スペインのサッカーファンを調べた最近のデータによると、親と同じクラブを応援する子どもはおよそ7割にのぼるという。
ある調査では、52パーセントの人が「自分の贔屓チームは家族から受け継いだ」と答え、特にマドリードやカタルーニャではその割合がさらに高いと示されている。
アトレティコ・マドリードの旧本拠地、ビセンテ・カルデロンに6歳で連れて行かれた少年が、「あの日、ゴールが決まった瞬間の音と振動で、気づいたらアトレティのファンになっていた」と振り返るように、スタジアムの体験は強烈だ。
本人の選択というより、「チームに選ばれた」ような感覚。
その「継承」は、スペイン全土で毎週末のように起こっている。
ラ・リーガ2024-25シーズンの観客動員は、1部リーグだけで1700万人を超えたと言われている。
レアル・マドリードの本拠地サンティアゴ・ベルナベウは1試合平均7万3千人超、アスレティック・ビルバオのサン・マメスは約9割の席が埋まり、セルタ・デ・ビーゴのバライードスも9割を超える数字を記録した。
テレビで高画質の中継を、ソファに座って、飲み物片手に、いくらでも見られる時代に、それでも人はスタジアムへ足を運ぶ。
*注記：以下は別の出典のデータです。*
MNXR167194: reaction in the MetaNetX namespace

Reaction: N-(octacosanoyl)-sphinganine + H(+) + CoA = octacosanoyl-CoA + sphinganine
Mass and charge balanced.
Compounds:
- N-(octacosanoyl)-sphinganine (MNXM128381; chebi:72019), C46H93NO3, charge 0, SMILES CCCCCCCCCCCCCCCCCCCCCCCCCCCC(=O)N[C@@H](CO)[C@H](O)CCCCCCCCCCCCCCC
- H(+) (MNXM1; mnx:PROTON), H, charge 1, SMILES [H+]
- CoA (MNXM727276; chebi:57287), C21H32N7O16P3S, charge -4, SMILES CC(C)(COP(=O)([O-])OP(=O)([O-])OC[C@H]1O[C@@H](N2C=NC3=C2N=CN=C3N)[C@H](O)[C@@H]1OP(=O)([O-])[O-])[C@@H](O)C(=O)NCCC(=O)NCCS
- octacosanoyl-CoA (MNXM145792; chebi:74141), C49H86N7O17P3S, charge -4, SMILES CCCCCCCCCCCCCCCCCCCCCCCCCCCC(=O)SCCNC(=O)CCNC(=O)[C@H](O)C(C)(C)COP(=O)([O-])OP(=O)([O-])OC[C@H]1O[C@@H](N2C=NC3=C2N=CN=C3N)[C@H](O)[C@@H]1OP(=O)([O-])[O-]
- sphinganine (MNXM733692; chebi:57817), C18H40NO2, charge 1, SMILES CCCCCCCCCCCCCCC[C@@H](O)[C@@H]([NH3+])CO

The same reaction in each source database:
- Rhea 36675: octacosanoyl-CoA + sphinganine = N-(octacosanoyl)-sphinganine + CoA + H(+)
A KEGG ortholog group

Reactions catalysed:
dCTP + 2 H2O <=> dUMP + Diphosphate + Ammonia (R07307)

Pathways:
Pyrimidine metabolism (map00240)
Metabolic pathways (map01100)
Nucleotide metabolism (map01232)

Functional classification:
Enzymes > 3. Hydrolases > 3.5  Acting on carbon-nitrogen bonds, other than peptide bonds > 3.5.4  In cyclic amidines > 3.5.4.30  this ortholog

Name of this ortholog: dCTP deaminase (dUMP-forming)
KEGG ortholog K09887
Symbol: dcd
EC: 3.5.4.30

Cross-references:
COG: COG0717
GO: 0033973

References:
Li H et al. The Methanococcus jannaschii dCTP deaminase is a bifunctional deaminase and diphosphatase. J Biol Chem 278:11100-6 (2003) doi:10.1074/jbc.M212460200
Microbial conversion of Beta-methylbutyric acid to Beta-hydroxy-Beta-methylbutyric acid is a part of the leucine catabolic pathway
Biotransformations Utilizing β-Oxidation Cycle Reactions in the Synthesis of Natural Compounds and Medicines. Alina Œwizdor, et al. Int J Mol Sci. 2012;13(12):16514-16543. PMC3546705, F17

Microbial conversion of β-methylbutyric acid to β-hydroxy-β-methylbutyric acid is a part of the leucine catabolic pathway.
RGR (retinal G protein coupled receptor)
Signalling relations curated in SPIKE. Organism: Homo sapiens.

- Member of: Rhodopsin-delta (family)
- Interacts with: RDH5 (IP) [PMID 16189514]; KIFBP (IP) [PMID 16189514, 16713569]
magnesium dechelatase
Rhea reaction RHEA:52792

Enzyme classification: EC 4.99.1.10, magnesium dechelatase
Equation: chlorophyllide a + 2 H(+) = pheophorbide a + Mg(2+)
Left side:
- chlorophyllide a [chlorophyllide a(2−)]: CHEBI:83348; formula C35H32MgN4O5, charge -2; SMILES C=Cc1c(C)c2n3c1=CC1=[N+]4C(=Cc5c(C)c6c7n5[Mg-2]34[N+]3=C(C=2)[C@@H](C)[C@H](CCC(=O)[O-])C3=C7[C-](C(=O)OC)C6=O)C(CC)=C1C
- 2 x H(+) [hydron]: CHEBI:15378; formula H, charge 1; SMILES [H+]
Right side:
- pheophorbide a [pheophorbide a(2−)]: CHEBI:58687; formula C35H34N4O5, charge -2; SMILES C=Cc1c(C)c2cc3nc(c4c5[nH]c(cc6nc(cc1[nH]2)C(C)=C6CC)c(C)c5C(=O)[C-]4C(=O)OC)[C@@H](CCC(=O)[O-])[C@@H]3C
- Mg(2+) [magnesium(2+)]: CHEBI:18420; formula Mg, charge 2; SMILES [Mg+2]
Reaction SMILES (left to right): C=CC1=C(C)/C2=C/C3=[N+]4C(=C5C6=C(C(=O)[C-]5C(=O)OC)/C(C)=C5/C=C7/C(CC)=C(C)C8=[N+]7[Mg-2]4(N65)N2/C1=C\8)[C@@H](CCC(=O)[O-])[C@@H]3C.[H+].[H+]>>C=CC1=C(C)/C2=C/C3=N/C(=C4\C5=C(C(=O)[C-]4C(=O)OC)/C(C)=C(/C=C4\N=C(/C=C/1N2)C(C)=C4CC)N5)[C@@H](CCC(=O)[O-])[C@@H]3C.[Mg+2]
Status: approved, chemically balanced.
Cross-references: MetaCyc RXN-7739; KEGG R09033

Enzymes curated in Swiss-Prot (1 proteins, 1 organisms):
- Arabidopsis thaliana (Mouse-ear cress): SGRL, Magnesium dechelatase SGRL, chloroplastic (Q94AQ9; experimental; PMID:27604697)

Literature: PMID:15154496, PMID:11204197, PMID:15890522, PMID:27604697
tob1a (ZFIN:ZDB-GENE-031030-4)
GO-CAM causal activity model. Organism: Danio rerio.

Annotated activities:
- tob1a acts causally upstream of or within BMP signaling pathway [direct assay: PMID 16890162]
- tob1a acts causally upstream of or within dorsal/ventral pattern formation [mutant phenotype: PMID 16890162]
- tob1a has protein binding [physical interaction: PMID 16890162]
- tob1a has protein binding; input smad3b [physical interaction: PMID 16890162]
- tob1a has protein binding; input smad3a [physical interaction: PMID 16890162]
- tob1a has protein binding; input ctnnb2 [physical interaction: PMID 16890162]
Other statements:
- tob1a (located in cytoplasm) [direct assay: PMID 16890162]
- tob1a (located in nucleus) [direct assay: PMID 16890162]
echinulin biosynthetic gene cluster (FunBGCs FBGC00402)

Organism: Aspergillus ruber CBS 135680
Core enzymes: NRPS, PT (DMATS), PT (DMATS)

Genes, in cluster order
- EchPT1 (EURHEDRAFT_448612; XP_040642430.1): DMATS-type prenyltransferase EchPT1
- EYE98743 (EURHEDRAFT_383835; XP_040642431.1): major facilitator superfamily transporter EYE98743
- EchPS (EURHEDRAFT_472053; XP_040642432.1): nonribosomal peptide synthetase EchPS
- EchP450 (EURHEDRAFT_409075; XP_040642433.1): cytochrome P450 monooxygenase EchP450
- EchPT2 (EURHEDRAFT_448141; XP_040642434.1): DMATS-type prenyltransferase EchPT2
- EYE98747 (EURHEDRAFT_528589; XP_040642435.1): glycosyl hydrolase EYE98747
- EYE98748 (EURHEDRAFT_409077; XP_040642436.1): dehydrogenase EYE98748

References: PMID 29072465, doi:10.1021/acs.orglett.7b02926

それは単なる「試合」を見たいからではなく、「誰かと一緒に、同じ時間を揺さぶられながら過ごしたい」からなのかもしれない。
では、その「遺伝」のように受け渡されるサッカー文化の中で、本当に受け継がれているのは、チーム名だけなのだろうか。
スタジアムとバルのあいだにある「考える時間」
バルは二つ目のスタジアムになる
スペインでは、スタジアムに集まる1700万人より、バルでサッカーを見る人の方がはるかに多いと言われる。
マドリードのバジェカスのような街では、数百メートルの間にテレビ付きのバルがいくつも並び、日曜の午後になるとどこも満席になる。
グラスがぶつかる音、テーブルを叩く音、PKの瞬間に訪れる重たい沈黙、ゴールが決まった途端に見知らぬ人と肩を組む光景。
オンラインカジノのどれほど精密なグラフィックでも、その空気までは再現できない。
そこには、「サッカーを観る時間」と同じくらい、「サッカーについて話す時間」があるからだ。
| 観点 | スペイン | 日本 | 継承/変化 |
|---|---|---|---|
| チームの継承 | 約7割の子が親と同じクラブを応援 | Jリーグ創設30年以上で親子ファンが増加 | ◎ 継承 |
| 観戦場所 | スタジアム+バルで議論する文化が定着 | 主にスタジアム・自宅視聴が中心 | △ 変化 |
| 観客動員 | ラ・リーガ1部1700万人超、主要スタジアム9割超の埋席率 | Jリーグは地域差あり・参加型観戦は発展途上 | ○ 柔軟化 |
| 観戦後の会話 | 戦術・采配・選手選択を議論するのが自然 | 勝敗・選手評価で終わることが多い | △ 変化 |
| 育成での判断 | 「なぜそこで行ったか」と意図を問う指導が定着 | 失敗を封じる指導が根強い傾向 | △ 変化 |
議論と予想と、オンラインでの「賭け」
スペインで急速に広がっているもののひとつに、スポーツベッティングがある。
お金のやり取りだけを見れば「ギャンブル」だが、多くのファンにとっての感覚は少し違う。
日曜の試合前、ファンはこうした行動をよくとる。
- 各クラブの直近の試合内容や結果をチェックする
- 負傷者情報や、次の試合の日程、移動距離を確認する
- 異なるサイトのオッズを見比べ、「自分の見立て」と照らし合わせる
そして「今日はベティスが2点差で勝つ」と自分なりの根拠を持って選択し、その選択に自分のお金を乗せる。
その行動には、「自分の分析がどこまで現実に近かったか」を試したい心理が働いているように見える。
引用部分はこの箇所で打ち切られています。